Spinach & Feta Phyllo Pie

Serves 4
Prep time: 20 minutes
Cook time: 40 minutes

INGREDIENTS
2 packages (10 ounces each) frozen spinach, thawed and drained
4 green onions, thinly sliced
4 large eggs, lightly beaten
3/4 cup cottage cheese
1 container (4 ounces) feta cheese, crumbled
1/2 teaspoon salt
1/4 teaspoon pepper
1/4 teaspoon ground nutmeg
1 teaspoon dried dill
1/8 teaspoon cayenne pepper
10 sheets Phyllo dough, thawed*

*To prevent your Phyllo dough sheets from drying out, keep them covered in their packaging until the moment you’re ready to use.

INSTRUCTIONS
  1. Heat oven to 350°F. Coat an 8”x8” baking dish with olive oil.
  2. In a medium-size mixing bowl, combine all ingredients except dough.
  3. Place one sheet of Phyllo dough in the baking dish, allowing the ends to hang over the edge.Brush the dough with olive oil, then repeat with 4 additional sheets of dough, alternating in direction and brushing each with olive oil.
  4. Spoon the spinach mixture into the dish in an even layer.
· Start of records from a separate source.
Pathway: Novobiocin biosynthesis - Microcoleus vaginatus
KEGG pathway mvag00401
Organism: Microcoleus vaginatus (Prokaryotes > Bacteria > Cyanobacteriota > Microcoleus)
Class: Metabolism > Biosynthesis of other secondary metabolites

[Reactions]
L-Tyrosine <=> 3-(4-Hydroxyphenyl)pyruvate. L-Tyrosine + 2-Oxoglutarate <=> 3-(4-Hydroxyphenyl)pyruvate + L-Glutamate (R00734, EC 2.6.1.1, 2.6.1.9). Catalysed by aspartate aminotransferase: D0A34_15695; histidinol-phosphate aminotransferase: D0A34_04660, hisC (D0A34_06025); aspartate aminotransferase: D0A34_24800.
Organism: Prasinoderma coloniale
Source: MapMan bin assignment (PLAZA 5.0)

Genes assigned to this bin (2):
- PRCOL_00000186
- PRCOL_00006956

MapMan bin: Solute transport > carrier-mediated transport > nucleoside transporter (ENT)
Identifier: 24.2.16
Parent terms: is a Solute transport > carrier-mediated transport
Organism: Amborella trichopoda
Source: MapMan bin assignment (PLAZA 5.0)

Genes assigned to this bin (1):
- ATR0681G203

MapMan bin: Carbohydrate metabolism > starch metabolism > biosynthesis > starch synthase activities > amylose biosynthesis regulatory scaffold protein
Identifier: 3.2.2.4.7
Parent terms: is a Carbohydrate metabolism > starch metabolism > biosynthesis > starch synthase activities
# Zeatin biosynthesis - Primulina huaijiensis
KEGG pathway phua00908
Organism: Primulina huaijiensis (Eukaryotes > Plants > Eudicots > African violet family)
Only part of this genome's gene assignments is listed here.
Class: Metabolism > Metabolism of terpenoids and polyketides

Zeatin is a member of the cytokinin family, a class of phytohormones involved in various processes of growth and development in plants. Most abundant cytokinins are adenine-type, where the N6 position of adenine is substituted with an isoprenoid, such as in zeatin, or an aromatic side chain, such as in kinetin. Zeatin can be synthesized in two different pathways: the tRNA pathway and the AMP pathway. In the tRNA pathway zeatin is a recycled product of isopentenylated tRNAs. In the AMP pathway zeatin is synthesized from an isopentenyl donor, dimethylallyl diphosphate (DMAPP), and AMP, ADP, or ATP by isopentenyltransferases. After synthesis cytokinins can be glucosylated.

## Reactions
  Dimethylallyl diphosphate + tRNA => tRNA containing 6-isopentenyladenosine. Dimethylallyl diphosphate + tRNA adenine <=> Diphosphate + tRNA containing 6-isopentenyladenosine (R01122, EC 2.5.1.75). Catalysed by tRNA dimethylallyltransferase: 140956961.
  N6-(Delta2-Isopentenyl)-adenine => 3-Methyl-2-butenal + Adenine. N6-(Delta2-Isopentenyl)-adenine + H2O + Acceptor <=> Adenine + 3-Methyl-2-butenal + Reduced acceptor (R05708, EC 1.5.99.12). Catalysed by cytokinin dehydrogenase: 140956645, 140963023, 140970428, 140970430, 140970605.
AGORA2 Enterobacter cancerogenus ATCC 35316: genome-scale metabolic model of Enterobacter cancerogenus ATCC 35316 (version 2.01)
AGORA2 reconstructs the metabolism of human-associated microbes: drafts from KBase/ModelSEED refined with the DEMETER pipeline (Heinken et al. 2023, PMID 36658342).

The model has 1937 reactions, 1534 metabolites and 981 genes. Metabolites by compartment: cytosol 1138, extracellular space 198, periplasm 198.

Subsystems (reactions, genes):
- Transport, periplasmatic: 419, 0
- Glycerophospholipid metabolism: 233, 26
- Exchange/demand reaction: 221, 105
- Fatty acid synthesis: 133, 12
- Nucleotide interconversion: 79, 47
- Glycolysis/gluconeogenesis: 37, 50
- Arginine and proline metabolism: 36, 39
- Cell wall biosynthesis: 34, 19
- Lipopolysaccharide biosynthesis: 30, 22
- Folate metabolism: 28, 25
- Reactions with no subsystem: 28, 19
- Pentose phosphate pathway: 27, 27
- Valine, leucine, and isoleucine metabolism: 26, 30
- Methionine and cysteine metabolism: 25, 31
- Pyruvate metabolism: 25, 37
- Citric acid cycle: 24, 32
- Glycine, serine, alanine, and threonine metabolism: 24, 30
- Pyrimidine synthesis: 24, 20
- Starch and sucrose metabolism: 22, 18
- Ubiquinone and other terpenoid-quinone biosynthesis: 20, 19
- Biotin metabolism: 19, 11
- Peptide metabolism: 18, 9
- NAD metabolism: 18, 18
- Phenylalanine metabolism: 17, 25
- Histidine metabolism: 16, 18
- Fructose and mannose metabolism: 16, 15
- Tyrosine metabolism: 15, 20
- Pentose and glucuronate interconversions: 15, 15
- Vitamin B2 metabolism: 15, 14
- Vitamin B6 metabolism: 14, 17
- Aminosugar metabolism: 14, 14
- Pyrimidine catabolism: 14, 8
- Vitamin B12 metabolism: 13, 13
- Purine synthesis: 13, 13
- Thiamine metabolism: 13, 16
- Drug metabolism: 12, 2
- CoA synthesis: 12, 10
- Lysine metabolism: 11, 14
- Purine catabolism: 10, 9
- Glutamate metabolism: 10, 11
- Tryptophan metabolism: 10, 13
- Alanine and aspartate metabolism: 10, 24
- Terpenoid backbone biosynthesis: 10, 8
- Galactose metabolism: 10, 11
- Fatty acid oxidation: 9, 7
- Sulfur metabolism: 9, 12
- Heme synthesis: 9, 8
- Glyoxylate and dicarboxylate metabolism: 9, 16
- Glutathione metabolism: 8, 15
- Ascorbate and aldarate metabolism: 7, 8
- Butanoate metabolism: 7, 8
- Urea cycle: 7, 11
- Propanoate metabolism: 5, 10
- Unassigned: 5, 3
- Nucleotide salvage pathway: 4, 4
- Others: 4, 11
- Nitrogen metabolism: 4, 2
- Beta-alanine metabolism: 3, 5
- Tetrahydrobiopterin metabolism: 3, 2
- Inositol phosphate metabolism: 3, 1
- ROS detoxification: 3, 6
- Biosynthesis of siderophore group nonribosomal peptides: 2, 3
- Cholesterol metabolism: 2, 0
- Nucleotide sugar metabolism: 2, 2
- tRNA Charging: 2, 2
- Selenoamino acid metabolism: 2, 2
- Benzoate degradation: 1, 0
- Aminobenzoate degradation: 1, 1
- Heparan sulfate degradation: 1, 1
- Plant polysaccharide degradation: 1, 0
- Miscellaneous: 1, 3
- Squalene and cholesterol synthesis: 1, 1
- Oxidative phosphorylation: 1, 2
- Lipoate metabolism: 1, 2

Biomass reaction biomass525: 0.0078094 acyl carrier protein + 0.092476 Peptidoglycan polymer (n subunits) + 0.50006 L-alanine + 0.0078094 S-Adenosyl-L-methionine + 0.28827 L-arginine + 0.23468 L-asparagine + 0.23468 L-aspartate + 40.1701 ATP + 0.0078094 calcium(2+) + 0.0078094 Chloride + 0.0078094 Coenzyme A + 0.0078094 Co2+ + 0.025039 core oligosaccharide lipid A + 0.12988 CTP + 0.0078094 Cu2+ + 0.08898 L-cysteine + 0.011747 dATP + 0.011747 dCTP + 0.011747 dGTP + DNA replication + 0.011747 dTTP + 0.0078094 Flavin adenine dinucleotide oxidized + 0.0078094 Fe2+ + 0.0078094 Fe3+ + 0.25601 L-glutamine + 0.25601 L-glutamate + 0.5958 Glycine + 0.2091 GTP + 34.7965 Water + 0.092623 L-histidine + 0.28255 L-isoleucine + 0.0078094 potassium + 0.02504 KDO(2)-lipid IV(A) with laurate + 0.43866 L-leucine + 0.33355 L-lysine + 0.14934 L-methionine + 0.0078094 magnesium + 0.0078094 Mn2+ + 0.0078094 Nicotinamide adenine dinucleotide + 0.0078094 Nicotinamide adenine dinucleotide phosphate + 0.18056 L-phenylalanine + 0.21543 L-proline + Protein biosynthesis + 0.0078094 Pyridoxal 5-phosphate + 0.0078094 Riboflavin + RNA transcription + 0.2097 L-serine + 0.0078094 sulfate + 0.24665 L-threonine + 0.055157 L-tryptophan + 0.13425 L-tyrosine + 0.092476 Undecaprenyl diphosphate + 0.14027 UTP + 0.4116 L-valine + 0.0078094 Zinc => 0.092476 Peptidoglycan polymer (n-1 subunits) + 40 ADP + 0.0078094 apoprotein + Produced biomass + 40 proton + 39.9922 hydrogenphosphate + 0.6024 Diphosphate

Lay the remaining dough sheets over the filling, brushing each with olive oil.
  5. Lift the hanging dough edges and turn them inward to form a rim. Brush with olive oil.
  6. Place the pie in the oven and bake for 40 minutes, or until the crust turns golden brown. Let cool for 10 minutes. Slice into squares, then serve.
Tip: If you have leftover layers of Phyllo dough, simply package them in plastic cling wrap, then place back in the freezer.